CML expects to gradually ramp toward this production rate
throughout 2011. We expect the first step of this ramp to occur in
February/March of 2011. On January 11th CML secured additional port
and rail car capacity that will enable us to more than double
current production as early as the end of February (dependent on
the time to mobilize the rail cars and arrange a customer for the
additional tonnage).
In addition to the increasing of production, CML expects to
announce in January an offtake contract with a major offtake
partner for a portion of both its ROM and concentrate production.
The details of the offtake contract will be provided once the final
contract has been signed, subject to confidentiality requirements
on the part of our offtake partner. We are excited about this
partnership and I look forward to discussing the details further
with you shortly.
Financing
CML remains on-track to close its previously disclosed loan
facility. The holidays set us back a few weeks, but we hope to have
the loan facility in-place no later than the end of January. Our
initial capital expenditure budgets, compiled with the assistance
of Samuel Engineering, estimate a total budget for the concentrator
of $55-$65mm including contingencies. If Palladon fully exercises
its right to purchase its pro rata share of CML and the loan
facility closes, CML will have access to $72.5mm of financing plus
the ROM cash flows to fund its construction budget and deal closing
expenses.
Concentrator
With the equity from Luxor Capital in-place we have started to
move forward with Samuel on the construction of the plant. The most
important item from a plant design standpoint is the SAG mill. We
have identified a SAG mill with the help of Samuel and expect to
procure the mill in the month of January. The SAG mill was the
longest potential lead-time item for CML and an item that needed to
be procured before design and building work could be finalized.

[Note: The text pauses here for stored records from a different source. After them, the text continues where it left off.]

Organism: Danio rerio
Source: Alliance of Genome Resources disease annotations
Evidence codes: IEA electronic annotation

Associated genes (1):
- catip (ciliogenesis associated TTC17 interacting protein): implicated via orthology, IEA based on CATIP (Hsa)

Disease: spermatogenic failure 54
A spermatogenic failure characterized by male infertility due to oligoteratoasthenozoospermia, with markedly reduced sperm counts and severely reduced or absent sperm motility that has material basis in homozygous or compound heterozygous mutation in the CATIP gene on chromosome 2q35.
Identifier: DOID:0112335
Synonyms: SPGF54
Parent terms: is a autosomal recessive disease; is a spermatogenic failure
Critical Illness
Rattus norvegicus, Rat Genome Database disease ontology annotations

A disease or state in which death is possible or imminent.

Identifier: DOID:9001827
Synonyms: Critical Illnesses; Critically Ill
Parent terms: is a Disease Attributes
Evidence codes: ISO sequence orthology

Genes annotated directly (6):
- Cyp19a1 (cytochrome P450, family 19, subfamily a, polypeptide 1): ISO from CTD PMID:16670151
- Kdm1a (lysine demethylase 1A): ISO from CTD PMID:22493729
- Lztfl1 (leucine zipper transcription factor-like 1): ISO from CTD PMID:32558485
- Abo (ABO, alpha 1-3-N-acetylgalactosaminyltransferase and alpha 1-3-galactosyltransferase): ISO from CTD PMID:32558485
- Ren (renin): exacerbates, ISO PMID:30653055
- Abcb1a (ATP binding cassette subfamily B member 1A): treatment, ISO PMID:29979333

With the SAG mill identified and hopefully secured in the coming
weeks, we remain on-target for a Q1 2012 completion date. Once
completed we expect production of 2 million tons per annum from the
concentrator.
We are very proud of our accomplishments in 2010 and we remain
excited about our prospects in 2011 and beyond. We are doing
everything in our power to control costs (operating and capital)
and advance the project as quickly as possible. Iron ore prices
remain robust, but we are mindful of their volatility and we are
taking all the steps we can to increase efficiency and
productivity.
Thank you again for your continuing support.
Dale Gilbert
CEO CML Metals Corporation
John Cutler, CEO of Palladon, commented: "We continue to be
impressed with the progress being made by CML at the Iron Mountain
Project. Not only have they established a solid logistics plan
which they are working to expand, they are also putting in place
the components necessary to capitalize on the concentrate
opportunity."
As outlined above, Palladon's near term priority is to complete
the announced Private Placement such that it can fully fund its
$5.6 mil pro rata share of the CML equity raise.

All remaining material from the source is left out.